Exercise prompt >> The lines you return should be those containing the string "figure", taken from the data below.

Provided data >>

================

Candidate Homo sapiens genes, from OCR of the figure and alias matching: TRPC4, CNP, GPR4, TRPC1, TRPC5, TRPV1

Caption: Schematic diagram of mechanisms for the extracellular acidification inducing alterations of Ca2+ fluxes. There are two components for Ca2+ elevation in response to elevated external protons, one is proton-sensing G-protein coupled receptors (GPCRs) and another is the store-operated Ca2+ entry pathway (SOCE). On one side, OGR1, G2A (co-expression with OGR1) and GPR4 (activated by H2O2) mediates mobilization of intracellular Ca2+ from SR via PLC-IP3-IP3R signaling pathway. Besides, TRPV1 can be activated by TDAG8 and mediate extracellular Ca2+ entry. On the other side, SOCE is regulated by H+ binding to proton-sensing GPCRs, activating phospholipase C (PLC) via Gq signaling, resulting in the production of IP3. IP3 depletes Ca2+ stores from the ER through the IP3R which is sensed by STIM1. STIM molecules multimerize forming puncta and translocate to co-assembling with the CRAC channel subunits ORAI1, activating the Ca2+ selective Icrac currents. Further, STIM1 forms the STIM1-ORAI1-TRPC1 directly interacting with TRPC1, TRPC4, and TRPC5 to induce Ca2+ entry
Paper: Proton-sensing ion channels, GPCRs and calcium signaling regulated by them: implications for cancer. Renhui Ji, et al. Front Cell Dev Biol. 2024;12(NA). PMC10949864, F3
Pathway figure: Mechanisms for the extracellular acidification inducing alterations of Ca2+ fluxes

================

Solution to this exercise >>
Candidate Homo sapiens genes, from OCR of the figure and alias matching: TRPC4, CNP, GPR4, TRPC1, TRPC5, TRPV1
Pathway figure: Mechanisms for the extracellular acidification inducing alterations of Ca2+ fluxes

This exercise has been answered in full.